In Black Ink During Green Tea by Mayda Del Valle

Am I a container big enough
for all this sweetness, all this love?

This is what I fear:
not being able to hold
all the love someone wants to pour into me.

That I’ll sink under too much
love, that I’m too small
for all a beloved has to offer.

How far could I stretch?
How wide could I sunset
across the sky, if I were willing
to break out of all this smallness?

Imagine that. Being too afraid
to break into something so radiant,
into something so free.

Between Autumn Equinox and Winter Solstice, Today by Emily Jungmin Yoon

I read a Korean poem
with the line “Today you are the youngest
you will ever be.” Today I am the oldest
I have been. Today we drink
buckwheat tea. Today I have heat
in my apartment. Today I think
about the word chada in Korean.
It means cold. It means to be filled with.
It means to kick. To wear. Today we’re worn.
Today you wear the cold. Your chilled skin.
My heart knocks on my skin. Someone said
winter has broken his windows. The heat inside
and the cold outside sent lightning across glass.
Today my heart wears you like curtains.
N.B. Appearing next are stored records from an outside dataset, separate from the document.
Paper: PMC6393498
Source: Rummagene, which extracts columns of genes from supplementary tables. Genes are given as human symbols even where the study used another organism, and not in the table's order.

Column: 41598_2019_Article_39244.nxml--Gene
Genes (7): GSS, HMOX1, SOD1, IL6, CAT, FKBP10, SPARC
Paper: PMC10163842
Gene lists read by software from the paper's tables and supplementary files (Rummagene). Names were converted to human gene symbols, whatever the organism studied; row order is not kept.

Column: JEM_20221518_TableS2.xlsx-Sheet1-Table_S2_CD8_T_cell_differentially_expressed_genes
Caption: with T cell activation, proliferation, and tissue residency (Fig. 6 A, Table S1, and **Table S2**)  lists CD8+ T cell differentially expressed genes  Click here for additional data file
Genes (27): RIPK2, LST1, NOG, IL10, CLSPN, BCL3, TMEM176B, PRR11, TTK, PNMA1, TUBA4A, DTL, TPX2, PCLAF, CH25H, SGK1, FAM111B, GMNN, KIF11, CKS2, CDKN3, E2F2, CTLA4, KPNA2, ZFP36L1, CCL20, IRF4

Column: JEM_20221518_TableS7.xlsx-Sheet1-Table_S7_Antibodies_used_for_flow_cytometry_in_this_study
Caption: cells were stained in 96-well U-bottom plates protected from light using fluorochrome-conjugated antibodies (see **Table S7**)  lists antibodies used for flow cytometry in this study  Click here for additional data file
Genes (26): FCGR1A, CD38, SIGLEC1, SDC1, CD86, PTPRC, CD34, CD33, IL3RA, CD14, NCR1, IL7R, CD4, NCAM1, ITGAE, CD8A, CXCR6, CXCR5, CD274, CCR7, CEACAM8, B3GAT1, CD19, ITGA1, CD69, CD163

Column: JEM_20221518_TableS1.xlsx-Sheet1-Table_S1_CD4_T_cell_differentially_expressed_genes
Caption: which were associated with T cell activation, proliferation, and tissue residency (Fig. 6 A, **Table S1**)  lists CD4+ T cell differentially expressed genes  Click here for additional data file
Genes (12): PDCD1, CH25H, NKD1, ZFP36L1, ARID5B, CD69, BATF, CLDN5, CCL20, UGCG, SH2D1B, PRDM1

Today
it fills with you. The window in my room
is full of leaves ready to fall. Chada, you say. It’s tea.
We drink. It is cold outside.

A Theory of Intimacy by Destiny O. Birdsong

Sometimes I want a man not to touch me.
I want us to sit on opposite ends of the couch
And eat Doritos, like that time me and David emptied
The box of ice cream bars in his jeep outside Walgreens.
I was twenty and my stomach would take anything.
Sometimes I want a man to wrap himself around me
So tightly that I forget where I end. Or that I have
An end, and I become the whole room: tympanic, with granules
Of starlight singing in me like shards of milk.
At sixteen I thought cramps and sadness would kill me.
They could walk through me at any moment; I was an airport chapel
Of dimmed lights and poems written by white men, and they
Were as formless as the demons who carried away Tony Goldwyn
In Ghost. Men I still love have turned into these. Sometimes,
I come close enough to watch them sleeping
Just to see if I can detect the moment it happens.
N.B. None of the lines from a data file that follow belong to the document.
Source: Rummagene, which extracts columns of genes from supplementary tables. Genes are given as human symbols even where the study used another organism, and not in the table's order.

Genes (19): IRF1 NFKB2 IRF8 STAT1 STAT6 STAT2 IRF5 STAT5A STAT3 IRF9 NFKB1 STAT4 IRF2 IRF4 REL IRF6 IRF3 IRF7 STAT5B
Column: Data_Sheet_1.CSV--TF; Data_Sheet_2.CSV--TF
Caption: CIBERSORTx algorithm, the composition of 22 tumor- infiltrating immune cells was acquired for STAD (**Supplementary Table 6**)  The results of CIBERSORTx in STAD  Click here for additional data file

Genes (10): SP5 IRF5 ZNF709 FOXI3 NFYB HMGN3 CENPS HESX1 SHOX IRX3
Column: Table_4.XLSX-Sheet1-The_top_10_gene_with_chromatin_accessibility_in_mRNA_expression_level
Caption: accessibility in promoter regions, we obtained a group of 365 DEGs with chromatin accessibility (**Supplementary Table 4**)  The result of DEGs with chromatin accessibility  Click here for additional data file

Genes (320): ZBTB12 CEP152 PSMG1 ADHFE1 TIGD4 PRMT3 PID1 IRAG1 INTS8 LRRC8D BST2 CHTF18 U2SURP ARHGAP10 TSPYL2 TMEM33 FAT1 ZNF485 ABHD11 SLC25A22 CD46 ZNF789 FOXF1 CREBZF PROCR MKI67 FBXO45 GART ARID3A IL17B LMLN CEP131 TTLL4 TACC3 MYOM3 TARBP1 RCC2 C4orf46 AGPAT5 UAP1L1 GABRR2 CBX8 SERINC5 ARHGEF38 PLXNC1 NAA40 SSC5D KCNJ11 ABHD17C PCDHGA10 CRYL1 TMEM132A CXCL16 LY6E POLR1C CC2D2A C8orf76 DMPK CTSV MELK VAV2 MTMR11 LAMB1 CCDC14 PLEKHS1 PIMREG RHPN1 BZW2 VAX2 POLR1A HAPLN3 LCLAT1 CLCN5 FSAF1 BUB1B KIF20A CAD LCN12 DLX4 ADAP1 C2orf15 TMEM63A ADCY3 PPAT POLR1B ULBP2 GZMB SMC4 EPHB4 SAMD12 PSAT1 PPP1R14A GINS4 CDC20 MIS18A FAM91A1 IGF2BP2 RHBDF2 INHBB CACNA1D TMEM62 BLM SAC3D1 WDR43 GLI1 ENPP3 POLR3G EDN2 HOOK1 PARP14 CCND1 ILDR2 RAB42 CENPF TBL1XR1 PBK PIM1 CYP2W1 CORO6 QTGAL FANCI PSD FOXRED2 TLCD1 DRAM1 UBAP2 SMC2 GPRC5A STK32C TTC13 CABLES2 LMNB1 MNX1 KCNE3 NASP NMI FFAR4 G6PC1 PNCK MTHFD2 SLC8A2 COX19 NEIL2 LYN AGT DDX18 TIPIN SCUBE1 MEGF6 PDE4C PLOD3 ERI1 MCIDAS CCNO NUP85 BRCA1 POLQ B3GNT8 PLEKHA8 LAMP3 SLC68A1 TRAF5 TWNK SAMD9L SAPCD2 FXYD1 SLC26A6 ASPG TGIF1 PKMYT1 XPOT TSC22D3 TONSL NFE2L3 ATOH8 ARHGEF39 EFNA4 KRT17 RNF122 PSTPIP2 CENPO NCR3LG1 CEMIP2 DNAAF3 CEP55 LONRF2 MAPK15 ADAM10 PCOLCE2 CCNE1 FOXH1 GAL3ST2 MMP11 ZFPM2 DDX11 RELT TACR2 F12 NUF2 PAQR4 TRAIP ANKRD13B CFB FOXD2 LAPTM4B FAM81A RIF1 MROH6 DNMT3B GBP4 ZNF367 SLC12A8 PSMD3 TSSK3 HSF2BP AHNAK SLC5A6 SLC6A6 ACOX2 AARSD1 TSN AKAP19 DDIAS C3 SNX8 PTPN12 BBC3 FKTN CARD11 BIRC5 GNPNAT1 KIF20B MIOX PLEKHG4 CPT1C FOXP2 TFAP2E CSTA DBF4 MARCKSL1 SORBS1 DDX27 FSTL3 PPP1R3C KIF11 TBC1D31 LACTB2 POC1A SLC29A2 GCNT4 PDLIM3 ACSM3 FAM3B CPM ADAT2 TRAF2 ERMN PTCH2 MAMDC4 KCNMA1 CDK1 NEXN PLCD1 FGFR4 BIK MCTP2 CNTFR POLD3 IFITM1 UTP25 PRR5L NOTCH4 LBX2 PCSK2 CENPA KIF5A DTX4 CLPB MAPK10 MYL6 PMEPA1 BDKRB1 DTYMK ALG3 BAG4 SSB SLC9A5 IGF2BP3 E2F8 ZHX1-C8orf76 ADAM8 EPB41L3 CTPS1 TFAP4 KAT2B DHX34 NR2C1 TNFRSF10B PER1 FANCC THEM6 NIFK OAS2 CLN6 LAMA1 SNRPB LHX4 GRB14 ZNF239 FHOD1 PROCA1 SLC7A6 HRCT1 NDRG4 LIN9 KIF22 CLMN CTSB CXCL3 UTP18
Column: Data_Sheet_3.CSV--ID
Caption: conducted, respectively. IRF5 was identified the most probably TF of PLXNC1 (Supplementary Tables 7, **8**)  The Pearson correlation analysis between PLXNC1 and the top 10 TF genes with chromatin accessibility at mRNA expression level  Click here for additional data file
Paper: PMC5041148
Gene lists read by software from the paper's tables and supplementary files (Rummagene). Names were converted to human gene symbols, whatever the organism studied; row order is not kept.

Column: srep34379-s2.xls-Pos_strand_RBPs-Unnamed_0
Caption: Supplementary Dataset 1
Genes (37): A1CF, AKAP8, BOP1, BTF3, CHMP4B, CNBP, CSDE1, DAZAP1, ERI3, G3BP1, G3BP2, HNRNPA0, HNRNPA1, HNRNPA2B1, HNRNPA3, HNRNPAB, HNRNPC, HNRNPD, HNRNPDL, IFIT5, LSM1, MKRN2, MSI2, PABPN1, PATL1, PUS7, QKI, RALY, RBM3, SRSF2, SRSF3, TFAM, TRIM71, U2AF1, U2AF2, ZC3H4, ZNF326

Column: srep34379-s2.xls-New_screen_v_Ward_et_al_2011-Overlapping_hits_from_new_screen_and_Ward_et_al_2011
Caption: Supplementary Dataset 1
Genes (21): CNBP, CSDE1, ERI3, G3BP1, G3BP2, HNRNPA1, HNRNPA2B1, HNRNPA3, HNRNPAB, HNRNPD, HNRNPDL, IFIT5, LSM1, MKRN2, MSI2, PABPN1, RALY, SRSF2, TFAM, U2AF1, U2AF2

I Don’t Miss It by Tracy K. Smith

But sometimes I forget where I am,
Imagine myself inside that life again.

Recalcitrant mornings. Sun perhaps,
Or more likely colorless light

Filtering its way through shapeless cloud.

And when I begin to believe I haven’t left,
The rest comes back. Our couch. My smoke

Climbing the walls while the hours fall.
Straining against the noise of traffic, music,

Anything alive, to catch your key in the door.
And that scamper of feeling in my chest,

As if the day, the night, wherever it is
I am by then, has been only a whir

Of something other than waiting.

We hear so much about what love feels like.
Right now, today, with the rain outside,

And leaves that want as much as I do to believe
In May, in seasons that come when called,

It’s impossible not to want
To walk into the next room and let you

Run your hands down the sides of my legs,
Knowing perfectly well what they know.

His Morning Meditations by Jay Parini

My father in this lonely room of prayer
listens at the window
in the little house of his own dreams.

He has come a long way just to listen,
over seas and sorrow, through the narrow gate
of his deliverance.

And he dwells here now,
beyond the valley and the shadow, too,
in silence mustered day by dawn.

It has come to this sweet isolation
in the eye of God, the earliest of mornings
in his chambered skull, this frost of thought.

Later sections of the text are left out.